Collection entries
☆ ☆ ☆ ☆ ☆
10950. r_YIL039W_subunit_degradation
   587 H2O + 587 ATP + YIL039W_subunit -> 587 H+ + 587 phosphate + 30 L-glutamate + 9 L-methionine + 14 L-alanine + 18 L-glutamine + 587 ADP + 29 L-aspartate + 29 L-glycine + 14 L-arginine + 33 L-asparagine + 31 L-serine + 5 L-cysteine + 18 L-histidine + 27 L-isoleucine + 19 L-proline + 30 L-threonine + 16 L-tryptophan + 21 L-tyrosine + 34 L-leucine + 24 L-lysine + 26 L-phenylalanine + 26 L-valine  (cytoplasm)

10951. YIL039W M8 GLNG Golgi N linked glycosylation I sec Och1p complex (YIL039W_GLNG_Golgi_N_linked_glycosylation_I_sec_Och1p_complex)
   5 GDP-alpha-D-mannose + YIL039W_M8 -> 5 GDP + YIL039W_M8_GNG_G1  (Golgi)

10952. YIL039W M8 GLNG Golgi N linked glycosylation II sec MPOLI complex (YIL039W_GLNG_Golgi_N_linked_glycosylation_II_sec_MPOLI_complex)
   45 GDP-alpha-D-mannose + YIL039W_M8_GNG_G1 -> 45 GDP + YIL039W_M8_GNG_G2  (Golgi)

10953. YIL039W M8 GLNG Golgi N linked glycosylation III sec MPoLII complex (YIL039W_GLNG_Golgi_N_linked_glycosylation_III_sec_MPoLII_complex)
   150 GDP-alpha-D-mannose + YIL039W_M8_GNG_G2 -> 150 GDP + YIL039W_M8_GNG_G3  (Golgi)

10954. YIL039W M8 GLNG Golgi N linked glycosylation II sec Mnn1p Mnn2p Mnn5p complex (YIL039W_GLNG_Golgi_N_linked_glycosylation_II_sec_Mnn1p_Mnn2p_Mnn5p_complex)
   5 GDP-alpha-D-mannose + YIL039W_M8_GNG_G3 -> 5 GDP + YIL039W_M8_GNG_G4  (Golgi)

10955. YIL039W_M8_GNG_G4 Mature (YIL039W_Mature)
   YIL039W_M8_GNG_G4 -> YIL039W_M8_GNG_G4_mature  (Golgi)

10956. YIL076W ERAD misfold sec Kar2p complex (YIL076W_misfold_ERAD_sec_Kar2p_complex)
   7 H2O + 7 ATP + YIL076W -> 7 H+ + 7 phosphate + 7 ADP + YIL076W_misf  (endoplasmic reticulum)

10957. YIL076W_ERAD2B
   YIL076W_misf -> YIL076W_misf_G1  (endoplasmic reticulum)

10958. YIL076W_ER no real function3 (YIL076W_ERAD3B)
   YIL076W_misf_G1 -> YIL076W_misf_G2  (endoplasmic reticulum)

10959. YIL076W_ER no real function4 (YIL076W_ERAD4B)
   YIL076W_misf_G2 -> YIL076W_misf_G3  (endoplasmic reticulum)

10960. YIL076W_GPImisfoldII (YIL076W_ERAD5B)
   YIL076W_misf_G3 -> YIL076W_misf_G4  (endoplasmic reticulum)

10961. YIL076W_Survaliancecplx formation of misfoled protein_Yos9p_Hrd3p_Hrd1p_Usa1p_Der1p (YIL076W_ERADL_sec_Cue1p_Ubc6p_Ubc7p_Yos9p_Hrd1p_Hrd3p_Der1p_Usa1p_complex)
   YIL076W_misf_G4 -> YIL076W_misf_G5  (endoplasmic reticulum)

10962. YIL076W_cycle_accumulation
   YIL076W_misf -> YIL076W_misf2  (endoplasmic reticulum)

10963. YIL076W cycle accumulation sec acc kar2p complex (YIL076W_cycle_accumulation_sec_acc_Kar2p_complex)
   70 H2O + 70 ATP + YIL076W_misf2 -> 70 H+ + 70 phosphate + 70 ADP + YIL076W_misfolding_acc  (endoplasmic reticulum)

10964. YIL076W ERAD sec Dsk2p Rad23p Uba1p complex (YIL076W_ERAD7C_sec_Dsk2p_Rad23p_Uba1p_complex)
   YIL076W_misf_G6 -> YIL076W_misfolding  (cytoplasm)

10965. YIL076W_degradation_misfolding_c
   YIL076W_misfolding -> YIL076W_subunit  (cytoplasm)

10966. r_YIL076W_subunit_degradation
   384 H2O + 384 ATP + YIL076W_subunit -> 384 H+ + 384 phosphate + 26 L-glutamate + 4 L-methionine + 20 L-alanine + 19 L-glutamine + 384 ADP + 20 L-aspartate + 10 L-glycine + 2 L-arginine + 23 L-asparagine + 14 L-serine + 2 L-cysteine + 5 L-histidine + 15 L-isoleucine + 4 L-proline + 25 L-threonine + L-tryptophan + 17 L-tyrosine + 45 L-leucine + 20 L-lysine + 12 L-phenylalanine + 13 L-valine  (cytoplasm)

10967. YIL076W_s_COPII_normal_ERGL1A_sec_Sec12p_Sar1p_Sec23p_Sec24p_Erv29p_Bet1p_Bos1p_complex Pre budding complex forming for soluble proteins (YIL076W_COPII_normal_ERGL1A_sec_Sec12p_Sar1p_Sec23p_Sec24p_Erv29p_Bet1p_Bos1p_complex)
   H2O + GTP + YIL076W -> H+ + phosphate + GDP + YIL076W_COP_coated  (endoplasmic reticulum)

10968. YIL076W Mature (YIL076W_Mature)
   YIL076W -> YIL076W_mature  (Golgi)
Generated from BioCyc Pathway/Genome Database (ErlonMendes/Engenharia-Quimica-MATLAB): fructan biosynthesis
Organism: Clostridium acetobutylicum ATCC 824
5 reactions and 2 genes.

1. RXN-1803, EC 2.4.1.10
   sucrose + sucrose → 6-kestotriose + beta-D-glucose  (CCO-CYTOSOL)
   Genes: (CA_C1772) or (CA_C1774)

2. RXN-1804, EC 2.4.1.10
   1-kestotriose + sucrose → 1,6-kestotetraose + beta-D-glucose  (CCO-CYTOSOL)
   Genes: (CA_C1772) or (CA_C1774)

3. Sucrose:sucrose 1F-beta-D-fructosyltransferase, EC 2.4.1.99
   sucrose + sucrose → 1-kestotriose + beta-D-glucose  (CCO-CYTOSOL)

4. RXN-1801, EC 2.4.1.100
   2 1-kestotriose → 1,1-kestotetraose + sucrose  (CCO-CYTOSOL)

5. RXN-1802, EC 2.4.1.-
   1-kestotriose + sucrose → 6G-kestotriose + sucrose  (CCO-CYTOSOL)
Pseudomonas aeruginosa UCBPP-PA14 (sidrho/Capstone-modeling): Pentose phosphate pathway
Organism: Pseudomonas aeruginosa UCBPP-PA14
20 reactions and 21 genes.

1. glucose 1-dehydrogenase (NADP) extracellular (rxn13834)
   NADP [cytosol] + D-Glucose [extracellular] -> NADPH [cytosol] + H+ [cytosol] + Gluconolactone [extracellular]
   Genes: gcd [PA14_34970]
   Note: *JAB 04/05/14 - PA2290 is gcd, a quinoprotein-specific glucose dehydrogenase; *JAB added subsystem Closed in the default model.

2. Gluconolactonase (rxn13836)
   H2O [cytosol] + Gluconolactone [extracellular] <-> H+ [cytosol] + GLCN [extracellular]
   Genes: PA14_09550 or PA14_47490
   Note: *JAB 04/05/14 - This reaction is not shown to exist in KEGG, but matters to gluconate/2-ketogluconate accumulation. PA1293 and PA1740 (orig genes from older models) are both hypothetical proteins; new gene periplasmic PA4204 shows gluconolactonase activity (Tarighi et al. 2008). PA1293 shows moderate similarity to Marinobacter gluconolactonase (58% I, 7e-145), PA1740 shows little similarity to anything but other hypothetical proteins, so removing from GPR;*ASB 03/26/14 - tentative subsystem assignment

3. 2-dehydro-D-gluconate reductase extracellular (NADPH) (irreversible) (rxn13790)
   FAD [cytosol] + GLCN [extracellular] -> 2-Dehydro-D-gluconate [extracellular] + FADH2 [cytosol]
   Genes: PA14_35300 and gnd [PA14_35290] and PA14_35270
   Note: *JAB 07/31/14 - added KEGG subsystem assignment; JAB 06/30/14 - found paper indicating 3 subunit enzyme in Pseudomonads, FAD cofactor preference (added PA2266) - switched rxn13790 for rxn01279 accordingly; *JCT 02/17/14 I suggest this reaction is irreversible

4. 2-dehydro-D-gluconate reductase (NADH) (rxn07967), EC 1.1.1.215
   NADH [cytosol] + H+ [cytosol] + 2-Dehydro-D-gluconate [extracellular] <-> NAD [cytosol] + GLCN [extracellular]
   Genes: PA14_13500
   Note: *LJD 12/12/18 - replaced rJB00279 with rxn07967 from seed. Same reaction slightly different name. JAB 07/09/14 - made reaction extracellular (really periplasmic); JAB 04/05/14 - added when investigating accumulation of gluconate/2-ketogluconate and problems in aerobic metabolism, 2-dehydro-d-gluconate to gluconate direction preferred according to Metacyc, listed as multidirectional in KEGG

5. Deoxyribokinase (rxn01987), EC 2.7.1.15
   ADP + deoxyribose-5-phosphate <-> ATP + Thyminose  (cytosol)
   Genes: rbsK [PA14_39280]
   Note: *JAB 01/16/14 - need to check source of this reaction (in Burk as well)

6. ribokinase (rxn00772), EC 2.7.1.15
   ATP + D-Ribose <-> ADP + ribose-5-phosphate  (cytosol)
   Genes: rbsK [PA14_39280]

7. ribose-5-phosphate isomerase (rxn00777), EC 5.3.1.6
   ribose-5-phosphate <-> D-Ribulose5-phosphate  (cytosol)
   Genes: rpiA [PA14_04310]

8. Ribulose 5-phosphate 3-epimerase (rxn01116), EC 5.1.3.1
   D-Ribulose5-phosphate <-> D-Xylulose5-phosphate  (cytosol)
   Genes: rpe [PA14_07910]

9. transketolase (rxn01200), EC 2.2.1.1
   Glyceraldehyde3-phosphate + Sedoheptulose7-phosphate <-> ribose-5-phosphate + D-Xylulose5-phosphate  (cytosol)
   Genes: tktA [PA14_07130]

10. phosphoribosylpyrophosphate synthetase (rxn00770), EC 2.7.6.1
   ATP + ribose-5-phosphate <-> AMP + PRPP  (cytosol)
   Genes: prs [PA14_61770]

11. Transketolase (rxn00785), EC 2.2.1.1
   D-fructose-6-phosphate + Glyceraldehyde3-phosphate <-> D-Xylulose5-phosphate + D-Erythrose4-phosphate  (cytosol)
   Genes: tktA [PA14_07130]

12. transaldolase (rxn01333), EC 2.2.1.2
   Glyceraldehyde3-phosphate + Sedoheptulose7-phosphate <-> D-fructose-6-phosphate + D-Erythrose4-phosphate  (cytosol)
   Genes: tal [PA14_27960]

13. Dehydrogluconokinase (rxn01921), EC 2.7.1.13
   ATP + 2-Dehydro-D-gluconate <-> ADP + 6-Phospho-2-dehydro-D-gluconate  (cytosol)
   Genes: kguK [PA14_35340]
   Note: *JAB 04/05/14 - this reaction may only go in the forward direction (indicated as so in KEGG and 'forward preferred' in MetaCyc

14. PGLCNDH (rxn01475), EC 1.1.1.43
   NADPH + H+ + 6-Phospho-2-dehydro-D-gluconate -> NADP + 6-Phospho-D-gluconate  (cytosol)
   Genes: kguD [PA14_35320]
   Note: *JAB 02/25/14 - rewrote directionality, JCT 02/17/14 I suggest this reaction, changed to irreversible

15. Gluconokinase (rxn01275), EC 2.7.1.12
   ATP + GLCN <-> ADP + 6-Phospho-D-gluconate  (cytosol)
   Genes: gntK [PA14_34640]
   Note: *JCT 04/24/14 Duplicate gene corrected to single gene *JAB 04/05/14 - KEGG and MetaCyc seem to indicate at minimum forward direction is preferred

16. 6-phosphogluconate dehydratase (rxn01477), EC 4.2.1.12
   6-Phospho-D-gluconate -> H2O + 2-Keto-3-deoxy-6-phosphogluconate  (cytosol)
   Genes: edd [PA14_22910]

17. 2-dehydro-3-deoxy-phosphogluconate aldolase (rxn03884), EC 4.1.2.14, 4.1.2.55
   2-Keto-3-deoxy-6-phosphogluconate <-> Pyruvate + Glyceraldehyde3-phosphate  (cytosol)
   Genes: kdgA [PA14_23620] or edaA [PA14_23090]

18. quinoprotein glucose dehydrogenase (rJB00278), EC 1.1.5.2
   D-Glucose [extracellular] + Ubiquinone-8 [cytosol] -> Gluconolactone [extracellular] + Ubiquinol-8 [cytosol]
   Genes: gcd [PA14_34970]
   Note: *JAB 07/08/14 - turned on again to enable secondary gluconate pathway to operate (changes gene essentiality predictions), and changed Ubiquinone to Ubiquinone-8, made extracellular (really periplasmic); JAB 04/16/14 - turned off, gcd needs PQQ as cofactor, need to think about implementation (is this reaction active in P. aeru?), if active need to fix ubq geq ubq8|ubq9; JAB 01/31/14 - switched reaction directionality syntax

19. 6-phosphogluconolactonase (rxn01476), EC 3.1.1.31
   H2O + 6-phospho-D-glucono-1-5-lactone -> H+ + 6-Phospho-D-gluconate  (cytosol)
   Genes: pgl [PA14_23080]

20. Glucose-6-phosphate isomerase (rxn01977), EC 5.1.3.15, 5.3.1.9
   D-glucose-6-phosphate <-> beta-D-Glucose 6-phosphate  (cytosol)
   Genes: pgi [PA14_62620]
One subsystem of AGORA 1.03 Clostridium scindens ATCC 35704, a genome-scale metabolic model of Clostridium scindens ATCC 35704: 3 reactions and 5 genes.

reaction | equation | compartment | EC | gene rule | PMID
GTP diphosphokinase | ATP + GTP -> AMP + Guanosine 3-diphosphate 5-triphosphate + proton | cytosol | 2.7.6.5 | (411468.9.peg.1975 and 411468.9.peg.2403) or 411468.9.peg.311 | -
Riboflavin Kinase | ATP + Riboflavin -> ADP + FMN + proton | cytosol | 2.7.1.26 | 411468.9.peg.1106 or 411468.9.peg.2137 | -
FMN Adenylyltransferase | ATP + FMN + proton -> Flavin adenine dinucleotide oxidized + Diphosphate | cytosol | 2.7.7.2 | 411468.9.peg.1106 or 411468.9.peg.2137 | -

Genes: 411468.9.peg.1106, 411468.9.peg.2137, 411468.9.peg.1975, 411468.9.peg.2403, 411468.9.peg.311

Subsystem: Vitamin B2 metabolism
☆ ☆ ☆ ☆ ☆
[Task to carry out]
Your task for the entries above: copy exactly the span starting with the line with "YIL076W_misf -> YIL076W_misf_G1" and going on through the line with "10966. r_YIL076W_subunit_degradation", both lines included, and nothing else.

[Result for this exercise]
   YIL076W_misf -> YIL076W_misf_G1  (endoplasmic reticulum)

10958. YIL076W_ER no real function3 (YIL076W_ERAD3B)
   YIL076W_misf_G1 -> YIL076W_misf_G2  (endoplasmic reticulum)

10959. YIL076W_ER no real function4 (YIL076W_ERAD4B)
   YIL076W_misf_G2 -> YIL076W_misf_G3  (endoplasmic reticulum)

10960. YIL076W_GPImisfoldII (YIL076W_ERAD5B)
   YIL076W_misf_G3 -> YIL076W_misf_G4  (endoplasmic reticulum)

10961. YIL076W_Survaliancecplx formation of misfoled protein_Yos9p_Hrd3p_Hrd1p_Usa1p_Der1p (YIL076W_ERADL_sec_Cue1p_Ubc6p_Ubc7p_Yos9p_Hrd1p_Hrd3p_Der1p_Usa1p_complex)
   YIL076W_misf_G4 -> YIL076W_misf_G5  (endoplasmic reticulum)

10962. YIL076W_cycle_accumulation
   YIL076W_misf -> YIL076W_misf2  (endoplasmic reticulum)

10963. YIL076W cycle accumulation sec acc kar2p complex (YIL076W_cycle_accumulation_sec_acc_Kar2p_complex)
   70 H2O + 70 ATP + YIL076W_misf2 -> 70 H+ + 70 phosphate + 70 ADP + YIL076W_misfolding_acc  (endoplasmic reticulum)

10964. YIL076W ERAD sec Dsk2p Rad23p Uba1p complex (YIL076W_ERAD7C_sec_Dsk2p_Rad23p_Uba1p_complex)
   YIL076W_misf_G6 -> YIL076W_misfolding  (cytoplasm)

10965. YIL076W_degradation_misfolding_c
   YIL076W_misfolding -> YIL076W_subunit  (cytoplasm)

10966. r_YIL076W_subunit_degradation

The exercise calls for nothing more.